I hunched my shoulders, twisting around to face him. I was in no mood to be nuzzled. “I lost the damn thing, Sandy. It was in my house last night, and there’s a good chance it ended up killing Bean. And who the hell knows where it is now?”
Sandy smiled lazily. He looked sleepy, but then, he usually did. “Nothing you tell the cops is going to help them find that gun. Comes right down to it, you don’t know when it left, who it left with, or where it went … much less if it’s the same gun that killed Bean. And when the police do find it, how’s it going to help anybody, knowing you had it in your—”
“It’s got all our fingerprints on it, Sandy.
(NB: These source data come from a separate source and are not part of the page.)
Paper: PMC10538366
Source: Rummagene, which extracts columns of genes from supplementary tables. Genes are given as human symbols even where the study used another organism, and not in the table's order.

Column: can-22-3113_suppl.data_1_suppsd1.xlsx-MSIGDBHALLMARK_FP_TN-Genes
Caption: Contains 1. significantly differentially expressed genes between eTN and eFP ("FP_TN"), 2. significantly differentially expressed genes between eTN and eTP ("TP_TN"), 3. the pathway overrepresentations for 2-3. ("Reactome_table_FP_TN", "Reactome_table_TP_TN", "MSIGDBHALLMARK_TP_TN", "MSIGDBHALLMARK_FP_TN")  Click here for additional data file
Genes (7): SLCO1A2, COL1A1, ARHGDIG, CXCL14, INHBA, F2RL2, POSTN

Column: can-22-3113_suppl.data_1_suppsd1.xlsx-TP_TN-gene
Genes (307): CFAP45, CCL18, AZGP1, BUB1, CLNK, CCR4, COL10A1, CENPI, ADAMDEC1, PCDHGA5, LCNL1, FOXA3, SRPX, ITGA11, GBP5, ARHGDIG, C1QTNF9B, FPR3, PLCH1, SPEF1, FSTL4, FOXJ1, COL5A1, GPR88, FEV, ABTB3, SLC12A5, C19orf33, H2AC11, CEP55, ADAMTS12, ROBO2, MELK, YBX2, DLGAP1, NCAPG, FOXS1, FMOD, CILP2, HS6ST3, GAS2L3, TLCD3A, OASL, GREM1, DKK2, SPTSSB, F2R, PCDHB2, SPRY3, SLC7A4, LILRB4, IL7R, COL1A1, H4C8, MYOC, HOXB6, MPPED1, CHST8, CA2, GPNMB, CDK1, MT1G, GP2, IGSF1, BMP7, TMEM200A, VCAN, SMC4, E2F7, LFNG, ADAMTS2, FYB1, ASPN, MDH1B, ADAM12, CERKL, ITGA4, COL1A2, TTLL2, SPP1, KIF18B, PEBP4, GABRQ, ANLN, NUSAP1, UBE2C, INHBA, CRACD, CCDC60, SLIT1, PROK1, TMEM132D, GALNT9, EXO1, FN1, AKAP19, MSR1, GRIN3A, TFEC, VILL, SFRP4, KRT80, PI15, CD84, COL9A3, CD163, NUF2, ISX, TRIM31, ITGBL1, THBS4, KCNK15, LEFTY2, PLA2G2D, SLC43A1, SPARC, ST6GALNAC1, KCNH6, KNL1, CDC20, MATN3, ERO1B, RPH3AL, PCDHB11, DLGAP2, SPAG1, BMP6, DEPDC1, PLXDC1, KIF4A, ESCO2, COMP, ODAD1, SEC14L5, GJB1, SH2D1A, FCGR1A, CLEC5A, CHRM1, COL8A1, CNTNAP3, ASPM, GEMIN4, LYZ, FCGR3A, ARC, CLSPN, FAM86B1, ANO7, CST2, NECTIN3, WNT5A, RBFOX3, RNLS, CXCL10, KCNN4, SFRP2, ZMYND10, ERICH5, CTHRC1, CDC42EP5, CDHR3, SSTR1, CENPE, THBS2, PTPRN2, CCDC160, OPRK1, GPR158, JPH4, CRACR2A, DNAAF3, SRD5A2, LRRC10B, MMP11, GJC3, FOXL2, CENPF, CRIP3, CKAP2L, FMO5, C2orf72, TOP2A, ANPEP, TMEM158, DLGAP5, CLEC7A, COL26A1, HECW2, CBX2, APOE, STK32A, SACK1D, POLQ, PCDHB10, SHCBP1, SH3RF2, ESPL1, CEL, NBL1, EDN3, NEK2, HRH3, GTSE1, CXCR2, LAMP3, RDH16, CENPA, MT3, CD40LG, MYBL2, CDCA2, KIF23, PLPPR4, IL2RA, CXXC4, LGI3, MUC2, EOMES, TRMT9B, PRR16, PTK6, LIX1, GPR37, POSTN, GPER1, PBK, POU5F1, MMP28, FNDC1, MALL, OVGP1, MT1E, GLYATL1, SGO1, CPZ, HMMR, FAP, CFAP276, AK5, KLHL6, SEMA4G, FCN2, HMCN1, KIF15, MSLN, COL5A2, TUBB3, ADRA2C, TMEM220, NTRK3, TLR8, CPM, MYBPC1, RRM2, CKB, SDC2, NALCN, SEMA6A, H2AC7, CPNE6, LRAT, EPHB6, CPE, C1QTNF3, CXCL9, OLR1, HNF1B, TNFSF8, SQLE, EDA2R, CELF5, MCM10, PPARGC1A, RASD1, FFAR2, CFAP54, DEPDC1B, FSIP1, TMEM130, COL23A1, SULF1, HYDIN, TINCR, FMO3, NOX4, CCNO, H2BC26, KIF14, CHRNA2, APLNR, PHYHD1, LRRN1, CA14, RTN4RL1, KIF20A, PTPRC, COL3A1, PAX2, TPX2, CBFA2T3, MUCL1, E2F8, MT1F, F2RL2, TMEM121B, PCDHB8

Column: can-22-3113_suppl.data_1_suppsd1.xlsx-FP_TN-gene
Genes (26): COMP, NLGN4X, POSTN, SFRP4, SLC7A4, TMEM130, PHYHD1, ASPN, SLCO1A2, COL10A1, THBS4, CST2, FGF14, INHBA, ADAMTS2, ITGBL1, SLITRK4, ARHGDIG, PTPRR, COL1A1, F2RL2, CXCL14, THBS2, NOX4, STMN2, CTHRC1

Column: can-22-3113_suppl_data_2_suppsd-2a.xlsx-Gleason_HL_overlap_TP_TN-ZNF663P
Caption: Contains 1. significantly differentially expressed genes between samples with high and low gleason grade ("Gleason_high_low"), 2. the pathway overrepresentations for these genes ("MSigDB_Gleason_HL", "Reactome_Gleason_HL"), 3. the overlapping genes between "Gleason_high_low" and "TP TN" from Suppl. Data 1 ("Gleason_HL_overlap TP_TN"), 4. the pathway overrepresentations for genes from (3) ("reactome_GLHL_TP_TN", "MSigDB_GLHL_TP_TN")  Click here for additional data file
Genes (70): NOX4, AKAP19, NUF2, CENPA, SLC7A4, MT1G, DLGAP1, FMOD, SRPX, EDN3, BMP7, AK5, CDC20, GTSE1, KIF14, ESPL1, UBE2C, MT1E, SRD5A2, FOXS1, CST2, F2RL2, PEBP4, CPNE6, TPX2, PHYHD1, CENPF, SH3RF2, MUC2, NEK2, COL10A1, POLQ, ASPN, CEP55, KCNH6, CDC42EP5, COMP, IGSF1, JPH4, LIX1, DLGAP5, PROK1, CCDC60, PI15, HNF1B, MYBL2, CA14, CTHRC1, CRACR2A, MT1F, INHBA, GABRQ, LRAT, ARHGDIG, KIF15, PPARGC1A, ANPEP, FEV, RBFOX3, KIF18B, ST6GALNAC1, KIF4A, NCAPG, SFRP4, NTRK3, KCNN4, CDK1, ITGBL1, CBX2, LGI3
Source: Rummagene, which extracts columns of genes from supplementary tables. Genes are given as human symbols even where the study used another organism, and not in the table's order.

Genes (7): RPL37A CHRNA10 CHRFAM7A CHRNA9 CHRNA7 GAPDH PPIA
Column: fimmu-16-1661114.nxml-Table_1-Gene; DataSheet1.pdf-3-Gene

Genes (5): CHRNA9 CHRNA10 PPIA CHRNA7 CHRFAM7A
Column: DataSheet1.pdf-5-Gene

Paper: PMC12598990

We all handled it last night, me and Hal and Bean and my goddam ex-husband’s girlfriend. If they find it, and I haven’t already—”
“If your fingerprints survived Bean—or whoever— taking that gun and carrying it around, and then survived someone else firing it—” Sandy stroked my hair with a gentle hand. “No, I say forget it. Save yourself the aggravation.”
I settled back into his lap and watched the scenery fly by; extravagantly tangled hillside on one side, waist-high dune grass on the other. A fierce wind chased away the fog, flattening the grass and blowing sand onto the two-lane highway. Hillsdale’s evening (and only) newspaper would call it “a beautiful spring day.”
Maybe Sandy had a point. I didn’t really know anything that could help the homicide investigation. And if I kept my mouth shut, I might avoid the wolves at the state bar.
I glanced at my cousin and found him smiling with ironic amusement. “I wouldn’t get too comfortable, my dear,” he murmured. “I don’t think Kirsten Strindberg would mind seeing you squirm a little, do you?”